Lysine biosynthesis, succinyl-DAP pathway, aspartate => lysine (module M00016, complete in this genome)
1) L-Aspartate <=> 4-Phospho-L-aspartate. ATP + L-Aspartate <=> ADP + 4-Phospho-L-aspartate (R00480, EC 2.7.2.4). Catalysed by aspartate kinase: AV939_03945; bifunctional aspartokinase / homoserine dehydrogenase 1: thrA (AV939_15550).
2) 4-Phospho-L-aspartate <=> L-Aspartate 4-semialdehyde. L-Aspartate 4-semialdehyde + Orthophosphate + NADP+ <=> 4-Phospho-L-aspartate + NADPH + H+ (R02291, EC 1.2.1.11). Catalysed by aspartate-semialdehyde dehydrogenase: AV939_08665, AV939_12420.
3) L-Aspartate 4-semialdehyde <=> (2S,4S)-4-Hydroxy-2,3,4,5-tetrahydrodipicolinate. L-Aspartate 4-semialdehyde + Pyruvate <=> (2S,4S)-4-Hydroxy-2,3,4,5-tetrahydrodipicolinate + H2O (R10147, EC 4.3.3.7). Catalysed by 4-hydroxy-tetrahydrodipicolinate synthase: AV939_01300, AV939_05985.
4) (2S,4S)-4-Hydroxy-2,3,4,5-tetrahydrodipicolinate <=> 2,3,4,5-Tetrahydrodipicolinate. 2,3,4,5-Tetrahydrodipicolinate + NAD+ + H2O <=> (2S,4S)-4-Hydroxy-2,3,4,5-tetrahydrodipicolinate + NADH + H+ (R04198, EC 1.17.1.8). Catalysed by 4-hydroxy-tetrahydrodipicolinate reductase: AV939_08160. Alternatively: 2,3,4,5-Tetrahydrodipicolinate + NADP+ + H2O <=> (2S,4S)-4-Hydroxy-2,3,4,5-tetrahydrodipicolinate + NADPH + H+ (R04199, EC 1.17.1.8). Catalysed by 4-hydroxy-tetrahydrodipicolinate reductase: AV939_08160.
5) 2,3,4,5-Tetrahydrodipicolinate <=> N-Succinyl-2-L-amino-6-oxoheptanedioate. Succinyl-CoA + 2,3,4,5-Tetrahydrodipicolinate + H2O <=> CoA + N-Succinyl-2-L-amino-6-oxoheptanedioate (R04365, EC 2.3.1.117). Catalysed by 2,3,4,5-tetrahydropyridine-2,6-dicarboxylate N-succinyltransferase: dapD (AV939_05025).
6) N-Succinyl-2-L-amino-6-oxoheptanedioate <=> N-Succinyl-LL-2,6-diaminoheptanedioate. N-Succinyl-LL-2,6-diaminoheptanedioate + 2-Oxoglutarate <=> N-Succinyl-2-L-amino-6-oxoheptanedioate + L-Glutamate (R04475, EC 2.6.1.17). Catalysed by acetylornithine/N-succinyldiaminopimelate aminotransferase: AV939_02040.
7) N-Succinyl-LL-2,6-diaminoheptanedioate <=> LL-2,6-Diaminoheptanedioate. N-Succinyl-LL-2,6-diaminoheptanedioate + H2O <=> Succinate + LL-2,6-Diaminoheptanedioate (R02734, EC 3.5.1.18). Catalysed by succinyl-diaminopimelate desuccinylase: AV939_07845, AV939_13360.
8) LL-2,6-Diaminoheptanedioate <=> meso-2,6-Diaminoheptanedioate (R02735, EC 5.1.1.7). Catalysed by diaminopimelate epimerase: dapF (AV939_01080).
9) meso-2,6-Diaminoheptanedioate <=> L-Lysine. meso-2,6-Diaminoheptanedioate <=> L-Lysine + CO2 (R00451, EC 4.1.1.20). Catalysed by diaminopimelate decarboxylase: AV939_01085.

Riboflavin biosynthesis, plants and bacteria, GTP => riboflavin/FMN/FAD (module M00125, complete in this genome)
1) GTP <=> 2,5-Diamino-6-(5-phospho-D-ribosylamino)pyrimidin-4(3H)-one. GTP + 4 H2O <=> Formate + 2,5-Diamino-6-(5-phospho-D-ribosylamino)pyrimidin-4(3H)-one + 2 Orthophosphate (R00425, EC 3.5.4.25). Catalysed by GTP cyclohydrolase II: AV939_01005; 3,4-dihydroxy 2-butanone 4-phosphate synthase / GTP cyclohydrolase II: AV939_13085.
2) 2,5-Diamino-6-(5-phospho-D-ribosylamino)pyrimidin-4(3H)-one <=> 5-Amino-6-(5'-phosphoribosylamino)uracil. 2,5-Diamino-6-(5-phospho-D-ribosylamino)pyrimidin-4(3H)-one + H2O <=> 5-Amino-6-(5'-phosphoribosylamino)uracil + Ammonia (R03459, EC 3.5.4.26). Catalysed by diaminohydroxyphosphoribosylaminopyrimidine deaminase / 5-amino-6-(5-phosphoribosylamino)uracil reductase: ribD (AV939_13095).
3) 5-Amino-6-(5'-phosphoribosylamino)uracil <=> 5-Amino-6-(5'-phospho-D-ribitylamino)uracil. 5-Amino-6-(5'-phospho-D-ribitylamino)uracil + NADP+ <=> 5-Amino-6-(5'-phosphoribosylamino)uracil + NADPH + H+ (R03458, EC 1.1.1.193). Catalysed by diaminohydroxyphosphoribosylaminopyrimidine deaminase / 5-amino-6-(5-phosphoribosylamino)uracil reductase: ribD.
4) 5-Amino-6-(5'-phospho-D-ribitylamino)uracil <=> 5-Amino-6-(1-D-ribitylamino)uracil. 5-Amino-6-(5'-phospho-D-ribitylamino)uracil + H2O <=> 5-Amino-6-(1-D-ribitylamino)uracil + Orthophosphate (R07280, EC 3.1.3.104). Catalysed by FMN hydrolase / 5-amino-6-(5-phospho-D-ribitylamino)uracil phosphatase: AV939_01065.
5) New starting compound: D-Ribulose 5-phosphate <=> L-3,4-Dihydroxybutan-2-one 4-phosphate. D-Ribulose 5-phosphate <=> L-3,4-Dihydroxybutan-2-one 4-phosphate + Formate (R07281, EC 4.1.99.12). Catalysed by 3,4-dihydroxy 2-butanone 4-phosphate synthase / GTP cyclohydrolase II: AV939_13085.
6) 5-Amino-6-(1-D-ribitylamino)uracil + L-3,4-Dihydroxybutan-2-one 4-phosphate <=> 6,7-Dimethyl-8-(D-ribityl)lumazine. 5-Amino-6-(1-D-ribitylamino)uracil + L-3,4-Dihydroxybutan-2-one 4-phosphate <=> 6,7-Dimethyl-8-(D-ribityl)lumazine + 2 H2O + Orthophosphate (R04457, EC 2.5.1.78). Catalysed by 6,7-dimethyl-8-ribityllumazine synthase: ribH (AV939_13080).
7) 6,7-Dimethyl-8-(D-ribityl)lumazine <=> Riboflavin. 2 6,7-Dimethyl-8-(D-ribityl)lumazine <=> Riboflavin + 5-Amino-6-(1-D-ribitylamino)uracil (R00066, EC 2.5.1.9). Catalysed by riboflavin synthase: AV939_13090.
8) Riboflavin <=> FMN. ATP + Riboflavin <=> ADP + FMN (R00549, EC 2.7.1.26). Catalysed by riboflavin kinase / FMN adenylyltransferase: AV939_13310.
9) FMN <=> FAD. ATP + FMN <=> Diphosphate + FAD (R00161, EC 2.7.7.2). Catalysed by riboflavin kinase / FMN adenylyltransferase: AV939_13310.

* * *

Assigned task
Using the records above, write out exactly the lines between the one holding "3) 5-Amino-6-(5'-phosphoribosylamino)uracil <=>" and the one holding "5) New starting", inclusive; leave everything else out.

Task answer
3) 5-Amino-6-(5'-phosphoribosylamino)uracil <=> 5-Amino-6-(5'-phospho-D-ribitylamino)uracil. 5-Amino-6-(5'-phospho-D-ribitylamino)uracil + NADP+ <=> 5-Amino-6-(5'-phosphoribosylamino)uracil + NADPH + H+ (R03458, EC 1.1.1.193). Catalysed by diaminohydroxyphosphoribosylaminopyrimidine deaminase / 5-amino-6-(5-phosphoribosylamino)uracil reductase: ribD.
4) 5-Amino-6-(5'-phospho-D-ribitylamino)uracil <=> 5-Amino-6-(1-D-ribitylamino)uracil. 5-Amino-6-(5'-phospho-D-ribitylamino)uracil + H2O <=> 5-Amino-6-(1-D-ribitylamino)uracil + Orthophosphate (R07280, EC 3.1.3.104). Catalysed by FMN hydrolase / 5-amino-6-(5-phospho-D-ribitylamino)uracil phosphatase: AV939_01065.
5) New starting compound: D-Ribulose 5-phosphate <=> L-3,4-Dihydroxybutan-2-one 4-phosphate. D-Ribulose 5-phosphate <=> L-3,4-Dihydroxybutan-2-one 4-phosphate + Formate (R07281, EC 4.1.99.12). Catalysed by 3,4-dihydroxy 2-butanone 4-phosphate synthase / GTP cyclohydrolase II: AV939_13085.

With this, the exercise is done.